Niobium-containing silica materials obtained by deposition via liquid-phase grafting or dry impregnation of niobocene(iv) dichloride are active and selective catalysts in the epoxidation of alkenes in the presence of aqueous hydrogen peroxide. The generation of the catalytically-active Nb species was followed step-by-step, and investigated using a combined DR-UV-Vis, NIR, Raman, XRD, XANES and EXAFS analyses. At the end of the grafting procedure, the nature of the surface active species can be described as an oxo-Nb(v) site, tripodally grafted onto the silica surface in close proximity to other Nb(v) centres.

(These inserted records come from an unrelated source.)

- ABCC6 interacts with CEBPB (physical association; ABCC6 dna). chromatin immunoprecipitation assay, hepatocyte, hepatoma cell line, PMID 22763786
- ALB interacts with CEBPB (physical association; ALB dna). chromatin immunoprecipitation assay, hepatocyte, liver, PMID 18555208
- ASNS interacts with CEBPB (physical association; ASNS dna). chromatin immunoprecipitation assay, hepatocyte, hepatoma cell line, PMID 18840095
- BCL2 interacts with CEBPB (physical association; BCL2 dna). unspecified method, PMID 12970736; chromatin immunoprecipitation assays, lymphocyte, myeloma cell line, PMID 19717648; chromatin immunoprecipitation assay, B cell, Burkitt lymphoma cell line, PMID 19487031
- BCL2A1 interacts with CEBPB (physical association; BCL2A1 dna). unspecified method, PMID 12665576; chromatin immunoprecipitation assays, T cell, T-lymphocyte cell line, PMID 12665576
- CCR5 interacts with CEBPB (physical association; CCR5 dna). unspecified method, PMID 11466389; chromatin immunoprecipitation assays, lymphocyte, myeloma cell line, PMID 19717648
- CD44 interacts with CEBPB (physical association; CD44 dna). electrophoretic mobility supershift assay, melanocyte, PMID 20357818
- CEBPB interacts with CCL3 (transcriptional regulation). chromatin immunoprecipitation assay, neutrophil, PMID 24038085
- CEBPB interacts with CCL4 (transcriptional regulation). chromatin immunoprecipitation assay, neutrophil, PMID 24038085
- CEBPB interacts with CCL5 (physical association). electrophoretic mobility supershift assay, epithelial cell of lung, lung adenocarcinoma cell line, PMID 12388374
- CEBPB interacts with CR2 (physical association; CR2 dna). chromatin immunoprecipitation assay, B cell, Burkitt lymphoma cell line, PMID 19487031
- CEBPB interacts with CRP (physical association). electrophoretic mobility supershift assay, epithelial cell, liver cancer cell, PMID 11160296; unspecified method, PMID 7680115; electrophoretic mobility supershift assay, epithelial cell, hepatoma cell, PMID 17513780
- CEBPB interacts with CRP (physical association; CRP dna). electrophoretic mobility supershift assay, epithelial cell, liver cancer cell, PMID 11160296; unspecified method, PMID 7680115; electrophoretic mobility supershift assay, epithelial cell, hepatoma cell, PMID 17513780
- CEBPB interacts with CSH2 (physical association; CSH2 dna). chromatin immunoprecipitation assay, placenta, PMID 21737519
- CEBPB interacts with Ccl3 (physical association; Ccl3 dna). electrophoretic mobility supershift assay, myeloblast, myelocytic leukemia cell line, PMID 9885903
- CEBPB interacts with DDIT3 (physical association). affinity chromatography technology, PMID 20562859; anti tag coimmunoprecipitation, epithelial cell, embryonic kidney cell line, PMID 15775988; pull down, epithelial cell, melanoma cell line, PMID 12706815; affinity chromatography technology, PMID 12706815; affinity chromatography technology, PMID 8662954
- CEBPB interacts with FMO3 (physical association; FMO3 dna). chromatin immunoprecipitation assay, hepatocyte, liver, PMID 18555208
- CEBPB interacts with HDAC4 (physical association). coimmunoprecipitation, epithelial cell, carcinoma cell line, PMID 18820298
- CEBPB interacts with HMGA1 (physical association). affinity chromatography technology, PMID 12665574; anti bait coimmunoprecipitation, PMID 12665574; anti bait coimmunoprecipitation, hepatocyte, hepatoma cell line, PMID 22745191
- CEBPB interacts with LCN2 (physical association; LCN2 dna). electrophoretic mobility supershift assay, epithelial cell of lung, lung adenocarcinoma cell line, PMID 20220144
- CEBPB interacts with MIRLET7I (physical association; MIRLET7I dna). chromatin immunoprecipitation assays, small cell lung cancer cell line, PMID 19903813
- CEBPB interacts with PRDM1 (physical association; PRDM1 dna). chromatin immunoprecipitation assays, lymphocyte, myeloma cell line, PMID 19717648
- CEBPB interacts with PTGS2 (physical association; PTGS2 dna). unspecified method, PMID 7559624; chromatin immunoprecipitation assay, epithelial cell, carcinoma cell line, PMID 18820298
- CEBPB interacts with RB1 (physical association; RB1 dna). coimmunoprecipitation, myeloblast, promyelocytic leukemia cell line, PMID 18628207; affinity chromatography technology, PMID 8552662; affinity chromatography technology, PMID 18628207
- CEBPB interacts with TRAF3IP2 (physical association; TRAF3IP2 dna). electrophoretic mobility supershift assay, epithelial cell of lung, lung adenocarcinoma cell line, PMID 12759449; unspecified method, PMID 12759449
- CEBPB physically associates with CEBPB (physical association). affinity chromatography technology, PMID 12618752; anti tag coimmunoprecipitation, epithelial cell, embryonic kidney cell line, PMID 12618752; affinity chromatography technology, PMID 20110283
- CEBPB physically interacts with CRP (physical interaction; CRP dna). electrophoretic mobility supershift assay, PMID 17335903
- CSF1R interacts with CEBPB (physical association; CSF1R dna). chromatin immunoprecipitation assay, monocyte, histiocytic lymphoma cell, PMID 21659508
- CSF2RB interacts with CEBPB (transcriptional regulation; CSF2RB dna). electrophoretic mobility supershift assay, myeloblast, promyelocytic leukemia cell line, PMID 10453008
- CSH1 interacts with CEBPB (physical association; CSH1 dna). chromatin immunoprecipitation assay, placenta, PMID 21737519
- CYP3A4 interacts with CEBPB (physical association; CYP3A4 dna). chromatin immunoprecipitation assay, hepatocyte, liver, PMID 18555208
- Complex of 3 interactors (physical association; IL8 dna). chromatin immunoprecipitation assay, astrocyte, astrocytoma cell line, PMID 27913583
- Complex of 3 interactors (physical association; PTGS2 dna). chromatin immunoprecipitation assay, epithelial cell, carcinoma cell line, PMID 18820298
- Complex of 3 interactors (physical interaction; IL18BP dna). electrophoretic mobility supershift assay, liver cancer cell, PMID 12482935
- Complex of 5 interactors (physical association; IL8 dna). electrophoretic mobility supershift assay, epithelial cell, cervical cancer cell line, PMID 8413306
- DUSP1 interacts with CEBPB (physical association; DUSP1 dna). chromatin immunoprecipitation assay, epithelial cell of lung, lung adenocarcinoma cell line, PMID 18682532
- ELANE interacts with CEBPB (physical association; ELANE dna). chromatin immunoprecipitation assay, monocyte, histiocytic lymphoma cell, PMID 18647749
- FCER2 interacts with CEBPB (physical association; FCER2 dna). chromatin immunoprecipitation assay, B cell, Burkitt lymphoma cell line, PMID 19487031
- GABPA physically interacts with CEBPB (physical interaction). pull down, PMID 15928042
- HES1 interacts with CEBPB (physical association; HES1 dna). chromatin immunoprecipitation assay, B cell, Burkitt lymphoma cell line, PMID 19487031
- HOMER3 interacts with CEBPB (physical association). coimmunoprecipitation, T cell, T-lymphocyte cell line, PMID 14645007
- IGFBP1 interacts with CEBPB (physical association; IGFBP1 dna). chromatin immunoprecipitation assay, hepatocyte, hepatoma cell line, PMID 22745191
- IGFBP3 interacts with CEBPB (physical association; IGFBP3 dna). chromatin immunoprecipitation assay, hepatocyte, hepatoma cell line, PMID 22745191
- IL12B interacts with CEBPB (transcriptional regulation; IL12B dna). chromatin immunoprecipitation assay, macrophage, PMID 24012417
- IL18BP interacts with CEBPB (physical association). unspecified method, PMID 12482935; electrophoretic mobility supershift assay, hepatocyte, hepatoma cell line, PMID 12482935
- IL18BP physically interacts with CEBPB (physical interaction; IL18BP dna). electrophoretic mobility supershift assay, liver cancer cell, PMID 12482935
- IL1B interacts with CEBPB (physical association; IL1B dna). chromatin immunoprecipitation assays, monocyte, peripheral blood, PMID 17386941; unspecified method, PMID 7935442; unspecified method, PMID 9376596; unspecified method, PMID 15561713
- IL1B physically interacts with CEBPB (physical interaction). chromatin immunoprecipitation assays, monocyte, monocytic leukemia cell, PMID 16439360; chromatin immunoprecipitation assays, erythroblast, erythroleukemia cell line, PMID 17283046
- IL4 interacts with CEBPB (physical association; IL4 dna). chromatin immunoprecipitation assays, T cell, T-lymphocyte cell line, PMID 19915002
- IL6 interacts with CEBPB (physical association; IL6 dna). unspecified method, PMID 8234276; unspecified method, PMID 8134378; unspecified method, PMID 7530764; chromatin immunoprecipitation assay, epithelial cell, embryonic kidney cell line, PMID 12706815
- IL6 interacts with CEBPB (transcriptional regulation; IL6 dna). chromatin immunoprecipitation assay, macrophage, PMID 24012417
- IL8 interacts with CEBPB (physical association). chromatin immunoprecipitation assays, epithelial cell, eye, PMID 19064995; electrophoretic mobility supershift assay, epithelial cell, eye, PMID 19064995; unspecified method, PMID 8413306; chromatin immunoprecipitation assay, keratinocyte, keratinocyte cell line, PMID 27856305
- IL8 interacts with CEBPB (physical association; IL8 dna). chromatin immunoprecipitation assays, epithelial cell, eye, PMID 19064995; electrophoretic mobility supershift assay, epithelial cell, eye, PMID 19064995; unspecified method, PMID 8413306; chromatin immunoprecipitation assay, keratinocyte, keratinocyte cell line, PMID 27856305
- IL8 interacts with CEBPB (transcriptional regulation; IL8 dna). chromatin immunoprecipitation assay, neutrophil, PMID 24038085
- INHBE interacts with CEBPB (physical association; INHBE dna). chromatin immunoprecipitation assay, hepatocyte, hepatoma cell line, PMID 19703474
- IRF1 interacts with CEBPB (physical association). anti tag coimmunoprecipitation, hepatocyte, hepatoma cell line, PMID 12482935
- IRF1 physically interacts with CEBPB (physical interaction). coimmunoprecipitation, liver cancer cell, PMID 12482935
- IRF4 interacts with CEBPB (physical association; IRF4 dna). chromatin immunoprecipitation assays, lymphocyte, myeloma cell line, PMID 19717648
- ITGAX interacts with CEBPB (physical association). electrophoretic mobility supershift assay, monocyte, histiocytic lymphoma cell, PMID 9360988
- LY96 interacts with CEBPB (transcriptional regulation; LY96 dna). chromatin immunoprecipitation assays, liver cancer cell, PMID 19632992
- MEFV physically interacts with CEBPB (physical interaction; MEFV dna). electrophoretic mobility supershift assay, epithelial cell, cervical cancer cell line, PMID 14514692
- MMP1 interacts with CEBPB (physical association; MMP1 dna). electrophoretic mobility supershift assay, epithelial cell of lung, lung adenocarcinoma cell line, PMID 19723873
- MMP13 interacts with CEBPB (physical association; MMP13 dna). chromatin immunoprecipitation assays, chondrocyte, PMID 19248099
- MXD1 interacts with CEBPB (physical association; MXD1 dna). chromatin immunoprecipitation assay, monocyte, histiocytic lymphoma cell, PMID 18203738
- NFKB1 interacts with CEBPB (physical association). coimmunoprecipitation, small cell lung cancer cell line, PMID 19903813
- PRG2 interacts with CEBPB (physical association; PRG2 dna). electrophoretic mobility supershift assay, eosinophil, acute myeloid leukemia cell line, PMID 12202480
- REL physically interacts with CEBPB (physical interaction). coimmunoprecipitation, PMID 17335903
- SLC19A1 interacts with CEBPB (transcriptional regulation; SLC19A1 dna). chromatin immunoprecipitation assay, hepatocyte, hepatoma cell line, PMID 15652157
- SUMO1 interacts with CEBPB (physical association). coimmunoprecipitation, epithelial cell, carcinoma cell line, PMID 18820298; affinity chromatography technology, PMID 20194620; pull down, PMID 20802522
- TLR8 interacts with CEBPB (physical association; TLR8 dna). chromatin immunoprecipitation assay, monocyte, peripheral blood, PMID 20829351
- TNF interacts with CEBPB (transcriptional regulation; TNF dna). chromatin immunoprecipitation assay, macrophage, PMID 24012417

The liquid-phase methodology provides a better dispersion of the metal sites onto the siliceous support than the dry-impregnation approach. The niobium-silica catalysts were then tested in the epoxidation of cyclohexene and 1-methylcyclohexene, as model substrates.
采用铌茂(IV)二氯化物液相接枝或干法浸渍法制备的含铌硅材料是在水相过氧化氢存在下烯烃环氧化的活性和选择性催化剂。通过分步 DR-UV-Vis、NIR、拉曼、XRD、XANES 和 EXAFS 分析,对催化活性 Nb 物种的生成进行了跟踪研究。接枝过程结束时,表面活性物种的性质可以描述为一个氧-Nb(V)位,以三脚架的形式紧密靠近其他 Nb(V)中心接枝到硅表面上。液相方法比干法浸渍法能更好地将金属位分散在硅载体上。然后,这些铌硅催化剂被用于环己烯和 1-甲基环己烯的环氧化反应,作为模型底物进行了测试。